On Monday morning in the art room, she helps me unpack the boxes containing copies of Patrick’s book. The students are all gratifyingly appreciative and surprised by the gift. Chatter rises as they leaf through the pages and point out photos to each other. Does me good to see these tech-oriented kids so enthused about a physical book.

As it turns out, being in a classroom is doing me good too. Though I’ve only been teaching for a couple of weeks, it’s easier than I’d expected, especially Nell’s class.

The second-year photography students are engaged and attentive, and it’s a pleasure to talk to them about light and composition and to hear their ideas about point of view. It’s also a relief to discover that I haven’t lost my academic knowledge and appreciation for photography, even if my personal relationship with it is complicated.

Some students are more vocal than others.

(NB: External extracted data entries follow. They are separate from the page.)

One subsystem of Gut microbiome atlas model msp_0574c, a genome-scale metabolic model of Fusobacterium necrophorum (metagenomic species pangenome msp_0574c): 11 reactions.
The model file names no subsystems; reactions are grouped by the subsystem or pathway that their identifiers have in BiGG, VMH, KEGG or MetaCyc.

1. (R)-2-Methyl-3-oxopropanoyl-CoA CoA-carbonylmutase, EC 5.4.99.2
   L-methylmalonyl-CoA ⇌ Succinyl-CoA  (cytosol)

2. L-Leucine:2-oxoglutarate aminotransferase, EC 2.6.1.42, 2.6.1.6, 2.6.1.67
   2-Oxoglutarate + L-Leucine ⇌ L-Glutamate + 4MOP  (cytosol)

3. L-Valine:2-oxoglutarate aminotransferase, EC 2.6.1.42, 2.6.1.6
   2-Oxoglutarate + L-Valine ⇌ L-Glutamate + 3-Methyl-2-oxobutanoate  (cytosol)

4. L-Isoleucine:2-oxoglutarate aminotransferase, EC 2.6.1.42
   2-Oxoglutarate + L-Isoleucine ⇌ L-Glutamate + 3MOP  (cytosol)

5. Propanoyl-CoA:carbon-dioxide ligase (ADP-forming), EC 6.4.1.3
   ATP + Propionyl-CoA + H2CO3 → ADP + Phosphate + H+ + D-methylmalonyl-CoA  (cytosol)

6. (R)-2-Methyl-3-oxopropanoyl-CoA 2-epimerase, EC 5.1.99.1
   L-methylmalonyl-CoA ⇌ D-methylmalonyl-CoA  (cytosol)

7. 3-Hydroxyisopentyl-CoA hydro-lyase, EC 4.2.1.17
   3-Hydroxyisovaleryl-CoA → H2O + Dimethylacryloyl-CoA  (cytosol)

8. 3-Methylbutanoyl-CoA:(acceptor) 2,3-oxidoreductase, EC 1.3.99.3, 1.3.99.10
   FADH2 + Dimethylacryloyl-CoA → FAD + Isovaleryl-CoA  (cytosol)

9. (2S,3S)-3-Hydroxy-2-methylbutanoyl-CoA hydro-liase, EC 4.2.1.17
   2-methyl-3-hydroxy-butyryl-CoA ⇌ H2O + Tiglyl-CoA  (cytosol)

10. (S)-3-Hydroxyisobutyryl-CoA hydro-lyase, EC 4.2.1.17
   H2O + Methacrylyl-CoA ⇌ (S)-3-Hydroxyisobutyryl-CoA  (cytosol)

11. (S)-3-Hydroxyisobutyryl-CoA hydrolase, EC 3.1.2.4
   H2O + (S)-3-Hydroxyisobutyryl-CoA → CoA + H+ + 3-Hydroxyisobutyrate  (cytosol)

Subsystem: Valine, leucine and isoleucine degradation
GCF_001421785 (apachecolab/GEM-Generation-Pipeline): Fructose and mannose metabolism
Organism: an organism or community that the file does not name
4 reactions and 4 genes.
The model file names no subsystems; reactions are grouped by the subsystem or pathway that their identifiers have in BiGG, VMH, KEGG or MetaCyc.

1. A6PAG
   ATP + D-Galactose => ADP + D-Galactose 6-phosphate + H+  (cytosol)

2. D Fructose 1 phosphate D glyceraldehyde 3 phosphate lyase (FBA2), EC 4.1.2.13
   D-Fructose 1-phosphate <=> Dihydroxyacetone phosphate + D-Glyceraldehyde  (cytosol)
   Genes: WP_056424368.1

3. Mannose 1 phosphate guanylyltransferase (MAN1PT), EC 2.7.7.13
   GTP + H+ + D-Mannose 1-phosphate => GDP-D-mannose + Diphosphate  (cytosol)
   Genes: WP_056423857.1 or WP_056425498.1

4. L-rhamnose transport via proton symport (RMNt)
   H+ [extracellular space] + L-Rhamnose [extracellular space] => H+ [cytosol] + L-Rhamnose [cytosol]
   Genes: WP_235523941.1
- FAD + Stearoyl-CoA (n-C18:0CoA) <=> FADH2 + Trans-Octadec-2-enoyl-CoA in the cytosol. Acyl-CoA dehydrogenase (octadecanoyl-CoA), encoded by ZS_bin_16_GM000352. Rhea 40843, 40844; MetaNetX MNXR95317.
- Octadecenoyl-CoA (n-C18:1CoA) <=> Trans-Octadec-2-enoyl-CoA in the cytosol. 3-cis-2-trans-enoyl-CoA isomerase (EC 5.3.3.8), encoded by ZS_bin_16_GM000619. MetaNetX MNXR96942.
- (S)-3-Hydroxyoctadecanoyl-CoA <=> H2O + Trans-Octadec-2-enoyl-CoA in the cytosol. 3-hydroxyacyl-CoA dehydratase (3-hydroxyoctadecanoyl-CoA) (EC 4.2.1.134, 4.2.1.17), encoded by ZS_bin_16_GM000619. MetaNetX MNXR97893.
- Tetradecenoyl-CoA (n-C14:1CoA) <=> Trans-Tetradec-2-enoyl-CoA in the cytosol. 3-cis-2-trans-enoyl-CoA isomerase (EC 5.3.3.8), encoded by ZS_bin_16_GM000619. MetaNetX MNXR96940.
- FAD + Tetradecanoyl-CoA (n-C14:0CoA) <=> FADH2 + Trans-Tetradec-2-enoyl-CoA in the cytosol. Acyl-CoA dehydrogenase (tetradecanoyl-CoA) (EC 1.3.3.6, 1.3.8.7, 1.3.8.8, 1.3.8.9, 1.3.99.-, 1.3.99.3), encoded by ZS_bin_16_GM000352. Rhea 28358, 28359; KEGG R03990; MetaNetX MNXR95300.
- (S)-3-Hydroxytetradecanoyl-CoA <=> H2O + Trans-Tetradec-2-enoyl-CoA in the cytosol. 3-hydroxyacyl-CoA dehydratase (3-hydroxytetradecanoyl-CoA) (EC 4.2.1.17, 4.2.1.74), encoded by ZS_bin_16_GM000619. Rhea 31171, 31172; KEGG R04740; MetaNetX MNXR97891.
- Hexadecenoyl-CoA (n-C16:1CoA) <=> Trans-Hexadec-2-enoyl-CoA in the cytosol. 3-cis-2-trans-enoyl-CoA isomerase (EC 5.3.3.8), encoded by ZS_bin_16_GM000619. MetaNetX MNXR96941.
- FAD + Palmitoyl-CoA (n-C16:0CoA) <=> FADH2 + Trans-Hexadec-2-enoyl-CoA in the cytosol. Acyl-CoA dehydrogenase (hexadecanoyl-CoA) (EC 1.3.3.6, 1.3.8.7, 1.3.8.8, 1.3.8.9, 1.3.99.-, 1.3.99.3), encoded by ZS_bin_16_GM000352. Rhea 30747, 30748; KEGG R01279; MetaNetX MNXR95301.
- (S)-3-Hydroxyhexadecanoyl-CoA <=> H2O + Trans-Hexadec-2-enoyl-CoA in the cytosol. 3-hydroxyacyl-CoA dehydratase (3-hydroxyhexadecanoyl-CoA) (EC 4.2.1.17, 4.2.1.74), encoded by ZS_bin_16_GM000619. Rhea 31163, 31164; KEGG R04738; MetaNetX MNXR97892.
- 3-Oxododecanoyl-CoA + CoA => Acetyl-CoA + Decanoyl-CoA (n-C10:0CoA) in the cytosol. 3-ketoacyl-CoA thiolase, encoded by ZS_bin_16_GM000618.
- 2 Acetyl-CoA <=> Acetoacetyl-CoA + CoA in the cytosol. Acetyl-CoA C-acetyltransferase (EC 2.3.1.9), encoded by ZS_bin_16_GM000618. Rhea 21036, 21037; KEGG R00238; MetaNetX MNXR95194.
- Acetoacetyl-CoA + H+ + NADH <=> (S)-3-Hydroxybutanoyl-CoA + NAD+ in the cytosol. 3-hydroxyacyl-CoA dehydrogenase (acetoacetyl-CoA) (EC 1.1.1.35), encoded by ZS_bin_16_GM000619. Rhea 30799, 30800; KEGG R01975; MetaNetX MNXR100541.
- (S)-3-Hydroxybutanoyl-CoA <=> Crotonoyl-CoA + H2O in the cytosol. 3-hydroxyacyl-CoA dehydratase (3-hydroxybutanoyl-CoA) (EC 4.2.1.150, 4.2.1.17, 4.2.1.55), encoded by ZS_bin_16_GM000619. Rhea 26558, 26559; KEGG R03026; MetaNetX MNXR97883.
- Crotonoyl-CoA + FADH2 => Butanoyl-CoA + FAD in the cytosol. Acyl-CoA dehydrogenase (butanoyl-CoA), no gene assigned.
- Acetyl-CoA + Butanoyl-CoA <=> 3-Oxohexanoyl-CoA + CoA in the cytosol. Acetyl-CoA C-acyltransferase (butanoyl-CoA) (r) (EC 2.3.1.16, 2.3.1.9), encoded by ZS_bin_16_GM000618. Rhea 31111, 31112; KEGG R01177; MetaNetX MNXR95196.
- 3-Oxohexanoyl-CoA + CoA => Acetyl-CoA + Butanoyl-CoA in the cytosol. 3-ketoacyl-CoA thiolase, encoded by ZS_bin_16_GM000618.
- Acetyl-CoA + Hexanoyl-CoA (n-C6:0CoA) <=> 3-Oxooctanoyl-CoA + CoA in the cytosol. Acetyl-CoA C-acyltransferase (hexanoyl-CoA) (r) (EC 2.3.1.9), encoded by ZS_bin_16_GM000618. MetaNetX MNXR95197.
- 3-Oxooctanoyl-CoA + CoA => Acetyl-CoA + Hexanoyl-CoA (n-C6:0CoA) in the cytosol. 3-ketoacyl-CoA thiolase, encoded by ZS_bin_16_GM000618.
- Acetyl-CoA + Octanoyl-CoA (n-C8:0CoA) <=> 3-Oxodecanoyl-CoA + CoA in the cytosol. Acetyl-CoA C-acyltransferase (octanoyl-CoA) (r) (EC 2.3.1.16, 2.3.1.9), encoded by ZS_bin_16_GM000618. Rhea 31087, 31088; KEGG R03778; MetaNetX MNXR95198.
- 3-Oxodecanoyl-CoA + CoA => Acetyl-CoA + Octanoyl-CoA (n-C8:0CoA) in the cytosol. 3-ketoacyl-CoA thiolase, encoded by ZS_bin_16_GM000618.
- Acetyl-CoA + Decanoyl-CoA (n-C10:0CoA) <=> 3-Oxododecanoyl-CoA + CoA in the cytosol. Acetyl-CoA C-acyltransferase (decanoyl-CoA) (r) (EC 2.3.1.9), encoded by ZS_bin_16_GM000618. MetaNetX MNXR95199.
- 3-Oxododecanoyl-CoA + H+ + NADH <=> (S)-3-Hydroxydodecanoyl-CoA + NAD+ in the cytosol. 3-hydroxyacyl-CoA dehydrogenase (3-oxododecanoyl-CoA) (EC 1.1.1.211, 1.1.1.35), encoded by ZS_bin_16_GM000619. Rhea 31179, 31180; KEGG R04741; MetaNetX MNXR100546.
- (S)-3-Hydroxydodecanoyl-CoA <=> Trans-Dodec-2-enoyl-CoA + H2O in the cytosol. 3-hydroxyacyl-CoA dehydratase (3-hydroxydodecanoyl-CoA) (EC 4.2.1.17, 4.2.1.74), encoded by ZS_bin_16_GM000619. Rhea 31075, 31076; KEGG R04170; MetaNetX MNXR97890.
- Dodecanoyl-CoA (n-C12:0CoA) + FAD <=> Trans-Dodec-2-enoyl-CoA + FADH2 in the cytosol. Acyl-CoA dehydrogenase (dodecanoyl-CoA) (EC 1.3.3.6, 1.3.8.7, 1.3.8.8, 1.3.99.-, 1.3.99.3), encoded by ZS_bin_16_GM000352. Rhea 31039, 31040; KEGG R03857; MetaNetX MNXR95299.
- (S)-3-Hydroxydodecanoyl-CoA + NAD+ => 3-Oxododecanoyl-CoA + H+ + NADH in the cytosol. 3-hydroxyacyl-CoA dehydrogenase (3-oxododecanoyl-CoA) (EC 1.1.1.211, 1.1.1.35), encoded by ZS_bin_16_GM000619. Rhea 31179, 31180; KEGG R04741; MetaNetX MNXR100546.
- Acetyl-CoA + Dodecanoyl-CoA (n-C12:0CoA) <=> 3-Oxotetradecanoyl-CoA + CoA in the cytosol. Acetyl-CoA C-acyltransferase (dodecanoyl-CoA) (r) (EC 2.3.1.16, 2.3.1.9), encoded by ZS_bin_16_GM000618. Rhea 31091, 31092; KEGG R03858; MetaNetX MNXR95201.
- 3-Oxotetradecanoyl-CoA + CoA => Acetyl-CoA + Dodecanoyl-CoA (n-C12:0CoA) in the cytosol. 3-ketoacyl-CoA thiolase, encoded by ZS_bin_16_GM000618.
- Acetyl-CoA + Tetradecanoyl-CoA (n-C14:0CoA) <=> 3-Oxohexadecanoyl-CoA + CoA in the cytosol. Acetyl-CoA C-acyltransferase (tetradecanoyl-CoA) (r) (EC 2.3.1.155, 2.3.1.16, 2.3.1.9), encoded by ZS_bin_16_GM000618. Rhea 18161, 18162; KEGG R03991; MetaNetX MNXR95203.
- 3-Oxohexadecanoyl-CoA + CoA => Acetyl-CoA + Tetradecanoyl-CoA (n-C14:0CoA) in the cytosol. 3-ketoacyl-CoA thiolase, encoded by ZS_bin_16_GM000618.
- 3-Oxooctadecanoyl-CoA + CoA <=> Acetyl-CoA + Palmitoyl-CoA (n-C16:0CoA) in the cytosol. Acetyl-CoA acyltransferase (hexadecanoyl-CoA), (r), encoded by ZS_bin_16_GM000618. Rhea 35279, 35280; MetaNetX MNXR95204.
- Acetyl-CoA + ATP + Bicarbonate => ADP + H+ + Malonyl CoA + Phosphate in the cytosol. Acetyl-CoA carboxylase (EC 6.4.1.2), no gene assigned. Rhea 11308, 11309; KEGG R00742; MetaNetX MNXR95219.
- Acetyl-CoA + Propanoyl-CoA <=> 3-Ocopentanoyl-CoA + CoA in the cytosol. Acetyl-CoA C-acyltransferase (3-oxovaleryl-CoA), encoded by ZS_bin_16_GM000618. MetaNetX MNXR105195.
- 3-Ocopentanoyl-CoA + H+ + NADH <=> 3-Hydroxypentoyl-CoA + NAD+ in the cytosol. 3-hydroxyacyl-CoA dehydrogenase (3-hydroxyacyl-CoA dehydrogenase (3-oxovaleryl-CoA)), encoded by ZS_bin_16_GM000619. MetaNetX MNXR100745.
- 3-Hydroxypentoyl-CoA <=> H2O + Pent-2-enoyl-CoA in the cytosol. 3-hydroxyacyl-CoA dehydratase (3-hydroxypentanoyl-CoA), encoded by ZS_bin_16_GM000619. MetaNetX MNXR105198.
- 3-Oxohexadecanoyl-CoA + H+ + NADH <=> (S)-3-Hydroxyhexadecanoyl-CoA + NAD+ in the cytosol. 3-hydroxyacyl-CoA dehydrogenase (3-oxohexadecanoyl-CoA) (EC 1.1.1.211, 1.1.1.35), encoded by ZS_bin_16_GM000619. Rhea 31159, 31160; KEGG R04737; MetaNetX MNXR100548.
- (S)-3-Hydroxyhexadecanoyl-CoA + NAD+ => 3-Oxohexadecanoyl-CoA + H+ + NADH in the cytosol. 3-hydroxyacyl-CoA dehydrogenase (3-oxohexadecanoyl-CoA) (EC 1.1.1.211, 1.1.1.35), encoded by ZS_bin_16_GM000619. Rhea 31159, 31160; KEGG R04737; MetaNetX MNXR100548.
- 3-Oxotetradecanoyl-CoA + H+ + NADH <=> (S)-3-Hydroxytetradecanoyl-CoA + NAD+ in the cytosol. 3-hydroxyacyl-CoA dehydrogenase (3-oxotetradecanoyl-CoA) (EC 1.1.1.211, 1.1.1.35), encoded by ZS_bin_16_GM000619. Rhea 31167, 31168; KEGG R04739; MetaNetX MNXR100547.
- (S)-3-Hydroxytetradecanoyl-CoA + NAD+ => 3-Oxotetradecanoyl-CoA + H+ + NADH in the cytosol. 3-hydroxyacyl-CoA dehydrogenase (3-oxotetradecanoyl-CoA) (EC 1.1.1.211, 1.1.1.35), encoded by ZS_bin_16_GM000619. Rhea 31167, 31168; KEGG R04739; MetaNetX MNXR100547.
- FAD + Octanoyl-CoA (n-C8:0CoA) <=> FADH2 + Trans-Oct-2-enoyl-CoA in the cytosol. Acyl-CoA dehydrogenase (octanoyl-CoA) (EC 1.3.3.6, 1.3.8.7, 1.3.8.8, 1.3.99.-, 1.3.99.3), encoded by ZS_bin_16_GM000352. Rhea 30943, 30944; KEGG R03777; MetaNetX MNXR95304.
- (S)-3-Hydroxyoctanoyl-CoA <=> H2O + Trans-Oct-2-enoyl-CoA in the cytosol. 3-hydroxyacyl-CoA dehydratase (3-hydroxyoctanoyl-CoA) (EC 4.2.1.17, 4.2.1.74), encoded by ZS_bin_16_GM000619. Rhea 31199, 31200; KEGG R04746; MetaNetX MNXR97888.
- 3-Oxodecanoyl-CoA + H+ + NADH <=> (S)-3-Hydroxydecanoyl-CoA + NAD+ in the cytosol. 3-hydroxyacyl-CoA dehydrogenase (3-oxodecanoyl-CoA) (EC 1.1.1.211, 1.1.1.35), encoded by ZS_bin_16_GM000619. Rhea 31187, 31188; KEGG R04743; MetaNetX MNXR100545.
- (S)-3-Hydroxydecanoyl-CoA <=> Trans-Dec-2-enoyl-CoA + H2O in the cytosol. 3-hydroxyacyl-CoA dehydratase (3-hydroxydecanoyl-CoA) (EC 4.2.1.17, 4.2.1.74), encoded by ZS_bin_16_GM000619. Rhea 31191, 31192; KEGG R04744; MetaNetX MNXR97889.
- Decanoyl-CoA (n-C10:0CoA) + FAD <=> Trans-Dec-2-enoyl-CoA + FADH2 in the cytosol. Acyl-CoA dehydrogenase (decanoyl-CoA) (EC 1.3.99.3), encoded by ZS_bin_16_GM000352. MetaNetX MNXR95298.
- (S)-3-Hydroxydecanoyl-CoA + NAD+ => 3-Oxodecanoyl-CoA + H+ + NADH in the cytosol. 3-hydroxyacyl-CoA dehydrogenase (3-oxodecanoyl-CoA) (EC 1.1.1.211, 1.1.1.35), encoded by ZS_bin_16_GM000619. Rhea 31187, 31188; KEGG R04743; MetaNetX MNXR100545.
- FAD + Hexanoyl-CoA (n-C6:0CoA) <=> FADH2 + Trans-Hex-2-enoyl-CoA in the cytosol. Acyl-CoA dehydrogenase (hexanoyl-CoA) (EC 1.3.99.3), encoded by ZS_bin_16_GM000352. MetaNetX MNXR95303.
- (S)-3-Hydroxyhexanoyl-CoA <=> H2O + Trans-Hex-2-enoyl-CoA in the cytosol. 3-hydroxyacyl-CoA dehydratase (3-hydroxyhexanoyl-CoA) (EC 4.2.1.17, 4.2.1.74), encoded by ZS_bin_16_GM000619. Rhea 30547, 30548; KEGG R04749; MetaNetX MNXR97886.
- 3-Oxooctanoyl-CoA + H+ + NADH <=> (S)-3-Hydroxyoctanoyl-CoA + NAD+ in the cytosol. 3-hydroxyacyl-CoA dehydrogenase (3-oxooctanoyl-CoA) (EC 1.1.1.211, 1.1.1.35), encoded by ZS_bin_16_GM000619. Rhea 31195, 31196; KEGG R04745; MetaNetX MNXR100544.
- (S)-3-Hydroxyoctanoyl-CoA + NAD+ => 3-Oxooctanoyl-CoA + H+ + NADH in the cytosol. 3-hydroxyacyl-CoA dehydrogenase (3-oxooctanoyl-CoA) (EC 1.1.1.211, 1.1.1.35), encoded by ZS_bin_16_GM000619. Rhea 31195, 31196; KEGG R04745; MetaNetX MNXR100544.
- 3-Oxohexanoyl-CoA + H+ + NADH <=> (S)-3-Hydroxyhexanoyl-CoA + NAD+ in the cytosol. 3-hydroxyacyl-CoA dehydrogenase (3-oxohexanoyl-CoA) (EC 1.1.1.211, 1.1.1.35), encoded by ZS_bin_16_GM000619. Rhea 31143, 31144; KEGG R04748; MetaNetX MNXR100543.
- (S)-3-Hydroxyhexanoyl-CoA + NAD+ => 3-Oxohexanoyl-CoA + H+ + NADH in the cytosol. 3-hydroxyacyl-CoA dehydrogenase (3-oxohexanoyl-CoA) (EC 1.1.1.211, 1.1.1.35), encoded by ZS_bin_16_GM000619. Rhea 31143, 31144; KEGG R04748; MetaNetX MNXR100543.
- (S)-3-Hydroxybutanoyl-CoA + NAD+ => Acetoacetyl-CoA + H+ + NADH in the cytosol. 3-hydroxyacyl-CoA dehydrogenase (acetoacetyl-CoA) (EC 1.1.1.35), encoded by ZS_bin_16_GM000619. Rhea 30799, 30800; KEGG R01975; MetaNetX MNXR100541.
- Acetoacetyl-CoA + CoA => 2 Acetyl-CoA in the cytosol. 3-ketoacyl-CoA thiolase (EC 2.3.1.9), encoded by ZS_bin_16_GM000618. Rhea 21036, 21037; KEGG R00238; MetaNetX MNXR95194.
- 3-Oxooctadecanoyl-CoA + H+ + NADH <=> (S)-3-Hydroxyoctadecanoyl-CoA + NAD+ in the cytosol. 3-hydroxyacyl-CoA dehydrogenase (3-oxooctadecanoyl-CoA), peroxisomal (EC 1.1.1.35), encoded by ZS_bin_16_GM000619. MetaNetX MNXR100549.
- (S)-3-Hydroxyoctadecanoyl-CoA + NAD+ => 3-Oxooctadecanoyl-CoA + H+ + NADH in the cytosol. 3-hydroxyacyl-CoA dehydrogenase (3-oxooctadecanoyl-CoA) (EC 1.1.1.35), encoded by ZS_bin_16_GM000619. MetaNetX MNXR100549.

Nell, not surprisingly, is the quietest student in the class, but every time I glance at her, she’s either listening intently to whatever I’m talking about, or she’s studying the photograph projected onto the screen.

As a class, we continue to discuss the works of iconic photographers—Lange, Avedon, McCullin, Bourke-White, Dosineau, Salgado—all of whom were my heroes. They were the reason I got into photography in the first place. And while I don’t know if they can bring me back to it—I don’t know if anything can—talking about their work with interested students still inspires awe.

Before giving them their own cameras to get started, I show them more of my own work. Though I try to stay detached, seeing the large-scale images in the darkened classroom brings up a chaos of old memories and emotions. Anger, helplessness, excitement, and—as always—the blistering disbelief that I’m still alive.

I advance the slides to an image of a man and woman, eyes and mouths open in horror, clothes tattered, flee from a burning building. Rubble and smoke fill the street. Flames leap behind them.

“This is one of my photographs.” I still feel the heat of the flames, the smoke filling my lungs, the screams. Things a photo will never capture. “I was staying in a town in Afghanistan. A bomb detonated in a marketplace, and I got to the scene before the police shut it down. It was total devastation, chaos, terror. And my job was to document it. I managed to get several shots, but I knew the second I took this one that it was powerful. This woman had been in the building that was going up in flames, and the man ran in after her. Part of the roof collapsed about two seconds after they got out. Three seconds before I snapped the shutter.”

Silence falls. Anne, a girl in the front row, raises her hand.

“Do you know what happened to them?”

I shake my head slowly. “I left the area right after I took the shot. Filed it with my agency half an hour later.”